Speaking in Accra on Tuesday, Dr Asiama said the plan aims to shield the West African nation’s hard-won gains from future market volatility. ‘While beneficial for now, a future correction in prices could quickly narrow our trade surplus,’ he warned.
Africa’s leading gold producer has seen a dramatic jump in gold exports, surging by 76 percent year-on-year to $5.2bn between January and April 2025. That surge has underpinned a ballooning trade surplus, now standing at $4.1bn—up from just $759 million over the same period in 2024.
The growth in exports, coupled with a steady increase in gold prices and the government’s fiscal discipline, has strengthened Ghana’s external position. Gross international reserves currently stand at $11.1bn, enough to cover 4.8 months of imports, Dr Asiama said.
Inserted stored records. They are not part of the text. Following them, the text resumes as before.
# Cardiolipin Biosynthesis CL(18:2(9Z,12Z)/18:4(6Z,9Z,12Z,15Z)/18:4(6Z,9Z,12Z,15Z)/20:5(5Z,8Z,11Z,14Z,17Z)) (SMP0217863)

Organism: Homo sapiens
Category: Metabolite Pathway / Metabolic

## Description
Cardiolipin (CL) is an important component of the inner mitochondrial membrane where it constitutes about 20% of the total lipid composition. It is essential for the optimal function of numerous enzymes that are involved in mitochondrial energy metabolism (Wikipedia). Cardiolipin biosynthesis occurs mainly in the mitochondria, but there also exists an alternative synthesis route for CDP-diacylglycerol that takes place in the endoplasmic reticulum. This second route may supplement this pathway. All membrane-localized enzymes are coloured dark green in the image. First, dihydroxyacetone phosphate (or glycerone phosphate) from glycolysis is used by the cytosolic enzyme glycerol-3-phosphate dehydrogenase [NAD(+)] to synthesize sn-glycerol 3-phosphate. Second, the mitochondrial outer membrane enzyme glycerol-3-phosphate acyltransferase esterifies an acyl-group to the sn-1 position of sn-glycerol 3-phosphate to form 1-acyl-sn-glycerol 3-phosphate (lysophosphatidic acid or LPA). Third, the enzyme 1-acyl-sn-glycerol-3-phosphate acyltransferase converts LPA into phosphatidic acid (PA or 1,2-diacyl-sn-glycerol 3-phosphate) by esterifying an acyl-group to the sn-2 position of the glycerol backbone. PA is then transferred to the inner mitochondrial membrane to continue cardiolipin synthesis. Fourth, magnesium-dependent phosphatidate cytidylyltransferase catalyzes the conversion of PA into CDP-diacylglycerol. Fifth, CDP-diacylglycerol--glycerol-3-phosphate 3-phosphatidyltransferase synthesizes phosphatidylglycerophosphate (PGP). Sixth, phosphatidylglycerophosphatase and protein-tyrosine phosphatase dephosphorylates PGP to form phosphatidylglycerol (PG). Last, cardiolipin synthase catalyzes the synthesis of cardiolipin by transferring a phosphatidyl group from a second CDP-diacylglycerol to PG. It requires a divalent metal cation cofactor.

## References
PMID 16678169, PMID 21173190, PMID 22409430, PMID 18238778, PMID 24549054, PMID 7772607, PMID 14702039
- 1-tetradec-7-enoyl-sn-glycerol 3-phosphate + cis-tetradec-7-enoyl-[acyl-carrier protein] (n-C14:1) => acyl carrier protein + 1,2-ditetradec-7-enoyl-sn-glycerol 3-phosphate in the cytosol. 1-tetradec-7-enoyl-sn-glycerol 3-phosphate O-acyltransferase (n-C14:1) (EC 2.3.1.51), encoded by 586220.3.peg.548.
- Glycerol 3-phosphate + Palmitoyl-ACP (n-C16:0ACP) => 1-hexadecanoyl-sn-glycerol 3-phosphate + acyl carrier protein in the cytosol. glycerol-3-phosphate acyltransferase (C16:0) (EC 2.3.1.15), encoded by 586220.3.peg.209 and 586220.3.peg.667.
- 1-hexadecanoyl-sn-glycerol 3-phosphate + Palmitoyl-ACP (n-C16:0ACP) => acyl carrier protein + 1,2-dihexadecanoyl-sn-glycerol 3-phosphate in the cytosol. 1-hexadecanoyl-sn-glycerol 3-phosphate O-acyltransferase (n-C16:0) (EC 2.3.1.51), encoded by 586220.3.peg.548.
- Glycerol 3-phosphate + cis-hexadec-9-enoyl-[acyl-carrier protein] (n-C16:1) => 1-hexadec-9-enoyl-sn-glycerol 3-phosphate + acyl carrier protein in the cytosol. glycerol-3-phosphate acyltransferase (C16:1) (EC 2.3.1.15), encoded by 586220.3.peg.209 and 586220.3.peg.667.
- 1-hexadec-9-enoyl-sn-glycerol 3-phosphate + cis-hexadec-9-enoyl-[acyl-carrier protein] (n-C16:1) => acyl carrier protein + 1,2-dihexadec-9-enoyl-sn-glycerol 3-phosphate in the cytosol. 1-hexadec-7-enoyl-sn-glycerol 3-phosphate O-acyltransferase (n-C16:1) (EC 2.3.1.51), encoded by 586220.3.peg.548.
- Glycerol 3-phosphate + Octadecanoyl-ACP (n-C18:0ACP) => 1-octadecanoyl-sn-glycerol 3-phosphate + acyl carrier protein in the cytosol. glycerol-3-phosphate acyltransferase (C18:0) (EC 2.3.1.15), encoded by 586220.3.peg.209 and 586220.3.peg.667.
- 1-octadecanoyl-sn-glycerol 3-phosphate + Octadecanoyl-ACP (n-C18:0ACP) => acyl carrier protein + 1,2-dioctadecanoyl-sn-glycerol 3-phosphate in the cytosol. 1-octadecanoyl-sn-glycerol 3-phosphate O-acyltransferase (n-C18:0) (EC 2.3.1.51), encoded by 586220.3.peg.548.
- Glycerol 3-phosphate + cis-octadec-11-enoyl-[acyl-carrier protein] (n-C18:1) => 1-octadec-11-enoyl-sn-glycerol 3-phosphate + acyl carrier protein in the cytosol. glycerol-3-phosphate acyltransferase (C18:1) (EC 2.3.1.15), encoded by 586220.3.peg.209 and 586220.3.peg.667.
- 1-octadec-11-enoyl-sn-glycerol 3-phosphate + cis-octadec-11-enoyl-[acyl-carrier protein] (n-C18:1) => acyl carrier protein + 1,2-dioctadec-11-enoyl-sn-glycerol 3-phosphate in the cytosol. 1-octadec-7-enoyl-sn-glycerol 3-phosphate O-acyltransferase (n-C18:1) (EC 2.3.1.51), encoded by 586220.3.peg.548.
- Glycerol 3-phosphate + NAD+ <=> Dihydroxyacetone phosphate + H+ + NADH in the cytosol. Glycerol-3-Phosphate Dehydrogenase (NAD) (EC 1.1.1.8, 1.1.1.94), encoded by 586220.3.peg.604.
- Glycerol 3-phosphate + NADP+ <=> Dihydroxyacetone phosphate + H+ + NADPH in the cytosol. glycerol-3-phosphate dehydrogenase (NADP) (EC 1.1.1.94), encoded by 586220.3.peg.604.
- sn-Glycero-3-phosphoethanolamine + H2O => Ethanolamine + Glycerol 3-phosphate + H+ in the cytosol. Glycerophosphodiester phosphodiesterase (Glycerophosphoethanolamine) (EC 3.1.4.2, 3.1.4.46), encoded by 586220.3.peg.474 or 586220.3.peg.587 or (586220.3.peg.956 and 586220.3.peg.957 and 586220.3.peg.958).
- Glycerophosphoglycerol + H2O => Glycerol 3-phosphate + Glycerol + H+ in the cytosol. Glycerophosphodiester phosphodiesterase (Glycerophosphoglycerol) (EC 3.1.4.46), encoded by 586220.3.peg.474 or 586220.3.peg.587 or (586220.3.peg.956 and 586220.3.peg.957 and 586220.3.peg.958).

At the same time, the Ghanaian cedi has posted one of the most impressive rallies globally in 2025. It has appreciated by over 40 percent against the US dollar so far this year, making it the second-best performing currency tracked by Bloomberg—just behind the Russian rouble. As of Tuesday afternoon, the cedi held steady at 10.4 per dollar, while gold rose 0.3 percent to $3,351 an ounce in London.
Crypto framework nears completion
In a parallel move, the central bank is finalising a regulatory framework for cryptocurrency operations, aimed at tightening oversight of digital asset exchanges and platforms.
‘It is a fact that crypto is a big thing in Ghana,’ Dr Asiama acknowledged. ‘We can pretend, but the reality is that it is impacting.’
The new framework will bring cryptocurrency activities under the scope of the country’s anti-money laundering and counter-terrorism financing laws. It is also designed to ensure that fintech innovation supports Ghana’s monetary policy goals rather than undermining them.
The Bank of Ghana hopes that formal oversight of virtual currencies will help protect the financial system from risks associated with unregulated digital asset flows, while providing a secure environment for innovation.
With global commodity prices remaining volatile and digital currencies gaining traction among Ghanaians, the twin initiatives signal Ghana’s intent to build financial resilience while adapting to new monetary frontiers.